AGORA2 Lactobacillus gasseri 202 4: Valine, leucine, and isoleucine metabolism
Organism: Lactobacillus gasseri 202 4
6 reactions and 3 genes.
Reactions are grouped by the subsystem they have in other AGORA2 strains.

- 3-hydroxy-2-methylpropanoate + NAD+ => 2-methyl-3-oxopropanoate + H+ + NADH in the cytoplasm. 3 hydroxyisobutyrate dehydrogenase (EC 1.1.1.31), encoded by WP_003653026.1 or WP_003653026.1.
- 2-Oxoglutarate + L-isoleucine <=> 3-methyl-2-oxopentanoate + L-glutamate in the cytoplasm. Isoleucine Transaminase (EC 2.6.1.42), no gene assigned.
- 3-methyl-2-oxopentanoate + CoA + NAD+ => 2-methylbutanoyl-CoA(4-) + CO2 + NADH in the cytoplasm. 2-oxoisovalerate dehydrogenase (acylating; 3-methyl-2-oxopentanoate) (EC 1.2.1.25), no gene assigned.
- H2O + L-leucine + NAD+ <=> 4-methyl-2-oxopentanoate + H+ + NADH + Ammonium in the cytoplasm. L-leucine:NAD+ oxidoreductase(deaminating) (EC 1.4.1.9), no gene assigned.
- 4-methyl-2-oxopentanoate + CoA + NAD+ <=> CO2 + Isovaleryl-CoA + NADH in the cytoplasm. 2-oxoisovalerate dehydrogenase (acylating; 4-methyl-2-oxopentaoate) (EC 1.2.1.25), no gene assigned.
- 2-methylacetoacetyl-CoA(4-) + CoA => Acetyl-CoA + Propanoyl-CoA in the cytoplasm. 2-Methylacetyl-CoA thiolase (EC 2.3.1.16), encoded by HMPREF0890_RS06405 or WP_003652262.1.

Genes: WP_003653026.1, HMPREF0890_RS06405, WP_003652262.1
One subsystem of iCTH754 (maranasgroup/iCTH669), a genome-scale metabolic model of an organism or community that the file does not name: 7 reactions and 8 genes.
The model file names no subsystems; reactions are grouped by the subsystem or pathway that their identifiers have in BiGG, VMH, KEGG or MetaCyc.

1. Perillyl aldehyde:NAD+ oxidoreductase, EC 1.2.1.3
   H2O_c + NAD_c + Perillaldehyde_c ⇌ 2 H plus c + NADH_c + Perillic acid c  (cytosol)
   Genes: CLO1313_RS14795_CDS_1 [CLO1313_RS14795]

2. perillic acid:CoA ligase (ADP-forming), EC 6.2.1.-
   ATP_c + CoA_c + Perillic acid c → ADP_c + Perillyl CoA c + Phosphate_c  (cytosol)
   Genes: CLO1313_RS10635_CDS_1 [CLO1313_RS10635] or CLO1313_RS10090_CDS_1 [CLO1313_RS10090] or CLO1313_RS03505_CDS_1 [CLO1313_RS03505] or CLO1313_RS13085_CDS_1 [CLO1313_RS13085]

3. 2-hydroxy-4-isopropenylcyclohexane-1-carboxyl-CoA hydro-lyase, EC 4.2.1.-
   H2O_c + Perillyl CoA c ⇌ 2-Hydroxy-4-isopropenylcyclohexane-1-carboxyl-CoA  (cytosol)
   Genes: CLO1313_RS15230_CDS_1 [CLO1313_RS15230] or CLO1313_RS01215_CDS_1 [CLO1313_RS01215] or CLO1313_RS14765_CDS_1 [CLO1313_RS14765]

4. (3R)-3-isopropenyl-6-oxoheptanoate:CoA ligase (ADP-forming), EC 6.2.1.-
   3R 3 Isopropenyl 6 oxoheptanoate c + ATP_c + CoA_c → cpd08261_c + ADP_c + Phosphate_c  (cytosol)
   Genes: CLO1313_RS10635_CDS_1 [CLO1313_RS10635] or CLO1313_RS10090_CDS_1 [CLO1313_RS10090] or CLO1313_RS03505_CDS_1 [CLO1313_RS03505] or CLO1313_RS13085_CDS_1 [CLO1313_RS13085]

5. cis-2-Methyl-5-isopropylhexa-2,5-dienoate-CoA ligase, EC 6.2.1.-
   ATP_c + cis 2 Methyl 5 isopropylhexa 2 5 dienoic acid c + CoA_c → AMP_c + cis 2 Methyl 5 isopropylhexa 2 5 dienoyl CoA c + H plus c + PPi_c  (cytosol)
   Genes: CLO1313_RS10635_CDS_1 [CLO1313_RS10635] or CLO1313_RS10090_CDS_1 [CLO1313_RS10090] or CLO1313_RS03505_CDS_1 [CLO1313_RS03505] or CLO1313_RS13085_CDS_1 [CLO1313_RS13085]

6. trans-2-Methyl-5-isopropylhexa-2,5-dienoate-CoA ligase, EC 6.2.1.-
   ATP_c + CoA_c + trans 2 Methyl 5 isopropylhexa 2 5 dienoic acid c → AMP_c + H plus c + PPi_c + trans 2 Methyl 5 isopropylhexa 2 5 dienoyl CoA c  (cytosol)
   Genes: CLO1313_RS10635_CDS_1 [CLO1313_RS10635] or CLO1313_RS10090_CDS_1 [CLO1313_RS10090] or CLO1313_RS03505_CDS_1 [CLO1313_RS03505] or CLO1313_RS13085_CDS_1 [CLO1313_RS13085]

7. (3R)-3-isopropenyl-6-oxoheptanoate:CoA ligase (AMP-forming), EC 6.2.1.-
   3R 3 Isopropenyl 6 oxoheptanoate c + ATP_c + CoA_c → cpd08261_c + AMP_c + H plus c + PPi_c  (cytosol)
   Genes: CLO1313_RS10635_CDS_1 [CLO1313_RS10635] or CLO1313_RS10090_CDS_1 [CLO1313_RS10090] or CLO1313_RS03505_CDS_1 [CLO1313_RS03505] or CLO1313_RS13085_CDS_1 [CLO1313_RS13085]

Subsystem: Limonene and pinene degradation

▸ **Aim of the exercise**: Every line above that includes the word "isopropenylcyclohexane" should be listed.

▸ **Task output**:
3. 2-hydroxy-4-isopropenylcyclohexane-1-carboxyl-CoA hydro-lyase, EC 4.2.1.-
   H2O_c + Perillyl CoA c ⇌ 2-Hydroxy-4-isopropenylcyclohexane-1-carboxyl-CoA  (cytosol)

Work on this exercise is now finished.